Once in the forward or rearward positions the permanent magnet 1742 is attracted to the first annular cup 1768 if in the forward position, or the second annular cup 1772 if in the second position. Thus only a pulse of energy is required to change the position of the cam ring 1740 and thus the mode of operation. Continuous power is not required to hold the cam ring in either the forward or rearward position and this is advantageous for energy conservation on a cordless tool. Further, it should be understood that the electromagnetically actuatable socket holder 1720 can be operated using a single coil and a spring for biasing the earn ring away from the coil during a non-activated state. The cover 1760 may also include mechanical stops (not shown) between each of the ferromagnetic cups 1768, 1772 and the ring magnet 1742 to prevent complete contact between the ring magnet 1742 and the ferromagnetic cups 1768, 1768, in order to require less force to move the cam ring 1740 between the forward and rearward positions.

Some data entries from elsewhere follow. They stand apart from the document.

Pathway: Valine, leucine and isoleucine degradation - Bdellovibrio sp. qaytius
KEGG pathway bdq00280
Organism: Bdellovibrio sp. qaytius (Prokaryotes > Bacteria > Bdellovibrionota > Bdellovibrio)
Class: Metabolism > Amino acid metabolism

Leucine degradation, leucine => acetoacetate + acetyl-CoA (module M00036, partly present):
1. L-Leucine <=> 4-Methyl-2-oxopentanoate. L-Leucine + 2-Oxoglutarate <=> 4-Methyl-2-oxopentanoate + L-Glutamate (R01090, EC 2.6.1.42). Catalysed by branched-chain amino acid aminotransferase: CIK05_13485.
2. 4-Methyl-2-oxopentanoate + Enzyme N6-(lipoyl)lysine => [Dihydrolipoyllysine-residue (2-methylpropanoyl)transferase] S-(3-methylbutanoyl)dihydrolipoyllysine. 4-Methyl-2-oxopentanoate + Thiamin diphosphate <=> 3-Methyl-1-hydroxybutyl-ThPP + CO2 (R07601, EC 1.2.4.4). Catalysed by 2-oxoisovalerate dehydrogenase E1 component subunit alpha: CIK05_03645; 2-oxoisovalerate dehydrogenase E1 component subunit beta: CIK05_03650; 2-oxoisovalerate dehydrogenase E1 component: CIK05_08955. Then: 3-Methyl-1-hydroxybutyl-ThPP + Enzyme N6-(lipoyl)lysine <=> [Dihydrolipoyllysine-residue (2-methylpropanoyl)transferase] S-(3-methylbutanoyl)dihydrolipoyllysine + Thiamin diphosphate (R07602, EC 1.2.4.4). Catalysed by 2-oxoisovalerate dehydrogenase E1 component subunit alpha: CIK05_03645; 2-oxoisovalerate dehydrogenase E1 component subunit beta: CIK05_03650; 2-oxoisovalerate dehydrogenase E1 component: CIK05_08955.
3. [Dihydrolipoyllysine-residue (2-methylpropanoyl)transferase] S-(3-methylbutanoyl)dihydrolipoyllysine => 3-Methylbutanoyl-CoA + Enzyme N6-(dihydrolipoyl)lysine. Reaction R04097. No gene of this genome is placed on this step.
4. Enzyme N6-(dihydrolipoyl)lysine => Enzyme N6-(lipoyl)lysine. Enzyme N6-(dihydrolipoyl)lysine + NAD+ <=> Enzyme N6-(lipoyl)lysine + NADH + H+ (R07618, EC 1.8.1.4). Catalysed by dihydrolipoyl dehydrogenase: lpdA (CIK05_04840), lpdA (CIK05_13205).
5. From the product of step 3: 3-Methylbutanoyl-CoA => 3-Methylcrotonyl-CoA. 3-Methylbutanoyl-CoA + FAD <=> 3-Methylcrotonyl-CoA + FADH2 (R04095, EC 1.3.8.4). Catalysed by isovaleryl-CoA dehydrogenase: CIK05_05050.
6. 3-Methylcrotonyl-CoA => 3-Methylglutaconyl-CoA. ATP + 3-Methylcrotonyl-CoA + HCO3- <=> ADP + Orthophosphate + 3-Methylglutaconyl-CoA (R04138, EC 6.4.1.4). Catalysed by 3-methylcrotonyl-CoA carboxylase beta subunit: CIK05_14800.
7. 3-Methylglutaconyl-CoA <=> (S)-3-Hydroxy-3-methylglutaryl-CoA. (S)-3-Hydroxy-3-methylglutaryl-CoA <=> 3-Methylglutaconyl-CoA + H2O (R02085, EC 4.2.1.18). Catalysed by methylglutaconyl-CoA hydratase: CIK05_14795.
8. (S)-3-Hydroxy-3-methylglutaryl-CoA => Acetoacetate. (S)-3-Hydroxy-3-methylglutaryl-CoA <=> Acetyl-CoA + Acetoacetate (R01360, EC 4.1.3.4). Catalysed by hydroxymethylglutaryl-CoA lyase: CIK05_14765.

Further reactions:
  Propanoyl-CoA => (S)-Methylmalonyl-CoA. ATP + Propanoyl-CoA + HCO3- <=> ADP + Orthophosphate + (S)-Methylmalonyl-CoA (R01859, EC 6.4.1.3). Catalysed by propionyl-CoA carboxylase beta subunit: CIK05_15740.
  L-Leucine <=> 4-Methyl-2-oxopentanoate. L-Leucine + H2O + NAD+ <=> 4-Methyl-2-oxopentanoate + Ammonia + NADH + H+ (R01088, EC 1.4.1.9). Catalysed by leucine dehydrogenase: CIK05_08400.
  3-Methyl-2-oxobutanoic acid + Thiamin diphosphate => 2-Methyl-1-hydroxypropyl-ThPP. 3-Methyl-2-oxobutanoic acid + Thiamin diphosphate <=> 2-Methyl-1-hydroxypropyl-ThPP + CO2 (R07599, EC 1.2.4.4). Catalysed by 2-oxoisovalerate dehydrogenase E1 component subunit alpha: CIK05_03645; 2-oxoisovalerate dehydrogenase E1 component subunit beta: CIK05_03650; 2-oxoisovalerate dehydrogenase E1 component: CIK05_08955.
  2-Methyl-1-hydroxypropyl-ThPP + Enzyme N6-(lipoyl)lysine <=> [Dihydrolipoyllysine-residue (2-methylpropanoyl)transferase] S-(2-methylpropanoyl)dihydrolipoyllysine + Thiamin diphosphate (R07600, EC 1.2.4.4). Catalysed by 2-oxoisovalerate dehydrogenase E1 component subunit alpha: CIK05_03645; 2-oxoisovalerate dehydrogenase E1 component subunit beta: CIK05_03650; 2-oxoisovalerate dehydrogenase E1 component: CIK05_08955.
  (S)-3-Methyl-2-oxopentanoic acid + Thiamin diphosphate => 2-Methyl-1-hydroxybutyl-ThPP. (S)-3-Methyl-2-oxopentanoic acid + Thiamin diphosphate <=> 2-Methyl-1-hydroxybutyl-ThPP + CO2 (R07603, EC 1.2.4.4). Catalysed by 2-oxoisovalerate dehydrogenase E1 component subunit alpha: CIK05_03645; 2-oxoisovalerate dehydrogenase E1 component subunit beta: CIK05_03650; 2-oxoisovalerate dehydrogenase E1 component: CIK05_08955.
  Enzyme N6-(lipoyl)lysine + 2-Methyl-1-hydroxybutyl-ThPP => [Dihydrolipoyllysine-residue (2-methylpropanoyl)transferase] S-(2-methylbutanoyl)dihydrolipoyllysine + Thiamin diphosphate. 2-Methyl-1-hydroxybutyl-ThPP + Enzyme N6-(lipoyl)lysine <=> [Dihydrolipoyllysine-residue (2-methylpropanoyl)transferase] S-(2-methylbutanoyl)dihydrolipoyllysine + Thiamin diphosphate (R07604, EC 1.2.4.4). Catalysed by 2-oxoisovalerate dehydrogenase E1 component subunit alpha: CIK05_03645; 2-oxoisovalerate dehydrogenase E1 component subunit beta: CIK05_03650; 2-oxoisovalerate dehydrogenase E1 component: CIK05_08955.
  2-Methylbut-2-enoyl-CoA => (2S,3S)-3-Hydroxy-2-methylbutanoyl-CoA. (2S,3S)-3-Hydroxy-2-methylbutanoyl-CoA <=> 2-Methylbut-2-enoyl-CoA + H2O (R04204, EC 4.2.1.17). Catalysed by 3-hydroxyacyl-CoA dehydrogenase / enoyl-CoA hydratase / 3-hydroxybutyryl-CoA epimerase: CIK05_09250.
  (2S,3S)-3-Hydroxy-2-methylbutanoyl-CoA <=> 2-Methylacetoacetyl-CoA. (2S,3S)-3-Hydroxy-2-methylbutanoyl-CoA + NAD+ <=> 2-Methylacetoacetyl-CoA + NADH + H+ (R04203, EC 1.1.1.35). Catalysed by 3-hydroxyacyl-CoA dehydrogenase / enoyl-CoA hydratase / 3-hydroxybutyryl-CoA epimerase: CIK05_09250.
  2-Methylacetoacetyl-CoA => Propanoyl-CoA + Acetyl-CoA. Propanoyl-CoA + Acetyl-CoA <=> CoA + 2-Methylacetoacetyl-CoA (R00927, EC 2.3.1.16). Catalysed by acetyl-CoA acyltransferase: CIK05_09255.
  Acetyl-CoA <=> Acetoacetyl-CoA. 2 Acetyl-CoA <=> CoA + Acetoacetyl-CoA (R00238, EC 2.3.1.16, 2.3.1.9). Catalysed by acetyl-CoA C-acetyltransferase: CIK05_08715, CIK05_14350; acetyl-CoA acyltransferase: CIK05_09255.
  2-Methylprop-2-enoyl-CoA => (S)-3-Hydroxyisobutyryl-CoA. 2-Methylprop-2-enoyl-CoA + H2O <=> (S)-3-Hydroxyisobutyryl-CoA (R04224, EC 4.2.1.17). Catalysed by 3-hydroxyacyl-CoA dehydrogenase / enoyl-CoA hydratase / 3-hydroxybutyryl-CoA epimerase: CIK05_09250.
  (S)-Methylmalonate semialdehyde => Methylmalonate. (S)-Methylmalonate semialdehyde + NAD+ + H2O <=> Methylmalonate + NADH + H+ (R03869, EC 1.2.1.3). Catalysed by aldehyde dehydrogenase (NAD+): CIK05_08560.
  3-Methylcrotonyl-CoA <=> 3-Hydroxyisovaleryl-CoA. 3-Hydroxyisovaleryl-CoA <=> 3-Methylcrotonyl-CoA + H2O (R04137, EC 4.2.1.17). Catalysed by 3-hydroxyacyl-CoA dehydrogenase / enoyl-CoA hydratase / 3-hydroxybutyryl-CoA epimerase: CIK05_09250.
  Acetoacetate <=> Acetoacetyl-CoA. Succinyl-CoA + Acetoacetate <=> Succinate + Acetoacetyl-CoA (R00410, EC 2.8.3.5). Catalysed by 3-oxoacid CoA-transferase subunit A: CIK05_08720; 3-oxoacid CoA-transferase subunit B: CIK05_08725.
  L-Valine <=> 3-Methyl-2-oxobutanoic acid. L-Valine + 2-Oxoglutarate <=> 3-Methyl-2-oxobutanoic acid + L-Glutamate (R01214, EC 2.6.1.42). Catalysed by branched-chain amino acid aminotransferase: CIK05_13485.
  L-Valine <=> 3-Methyl-2-oxobutanoic acid. L-Valine + H2O + NAD+ <=> 3-Methyl-2-oxobutanoic acid + Ammonia + NADH + H+ (R01434, EC 1.4.1.9). Catalysed by leucine dehydrogenase: CIK05_08400.
  2-Methyl-3-oxopropanoate => Propanoyl-CoA. 2-Methyl-3-oxopropanoate + CoA + NAD+ <=> Propanoyl-CoA + CO2 + NADH + H+ (R00922, EC 1.2.1.27). Catalysed by malonate-semialdehyde dehydrogenase (acetylating) / methylmalonate-semialdehyde dehydrogenase: mmsA (CIK05_04075).
  L-Isoleucine <=> (S)-3-Methyl-2-oxopentanoic acid. L-Isoleucine + 2-Oxoglutarate <=> (S)-3-Methyl-2-oxopentanoic acid + L-Glutamate (R02199, EC 2.6.1.42). Catalysed by branched-chain amino acid aminotransferase: CIK05_13485.
  L-3-Aminoisobutanoate <=> (S)-Methylmalonate semialdehyde. L-3-Aminoisobutanoate + 2-Oxoglutarate <=> (S)-Methylmalonate semialdehyde + L-Glutamate (R04188, EC 2.6.1.22). Catalysed by 4-aminobutyrate aminotransferase / (S)-3-amino-2-methylpropionate transaminase / 5-aminovalerate transaminase: CIK05_15140.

When the electromagnets cause the cam ring 1746 to move to its rearward position in the second mode of operation (FIG. 18B), the cam surface 1746 of the cam ring 1724 engages the cam surface 1744 of the actuator pin 1748, causing the actuator pin 1748 to move downward in the bore 1727 in the anvil 1718 against the biasing force of the spring 1726. As the actuator pin 1748 is moved downward, the lever pin 1732 pivots in a counter clockwise direction CCW about pivot end 1750, causing the retainer pin 1724 to be moved radially inward to a retracted or release position. Once the retainer pin 1724 is in the release position, the socket wrench can he removed from the square socket drive 1718 a. When cam ring 1724 moves to its forward axial position in the first mode of operation (FIG. 18A), the spring 1726 causes the actuator pin 1748 to move upward, causing the lever pin 1730 to rotate in a clockwise direction CW so that the retainer pin 1724 extends in an engaged position.
The first and second electromagnetic coils 1766, 1770 can be electrically connected to the tool battery or an alternative power source such as an A/C power source by a control circuit, such as one of the control circuits described above. A user-actuatable switch for controlling movement of the cam ring 1740 by the electromagnets can be placed at one or more of multiple different locations on the power tool 1710, as indicated by the X's in FIG. 17. Thus, the socket release mechanism can be controlled from virtually any location on the tool. It should be understood that this type of electromechanical socket release mechanism can be used with any of the other disclosed embodiments for a socket release mechanism described in U.S. patent application Ser. No. 13/494,325.
Numerous other modifications may be made to the exemplary implementations described above. For example, any of the above-described combinations of permanent magnet and electromagnetic assemblies may he exchanged from any of the other combinations. The above-described electromagnetic assemblies for moving actuators can be used for any other applications or designs of power tools that require movement of actuators among two or more positions. These and other implementations are within the scope of the following claims.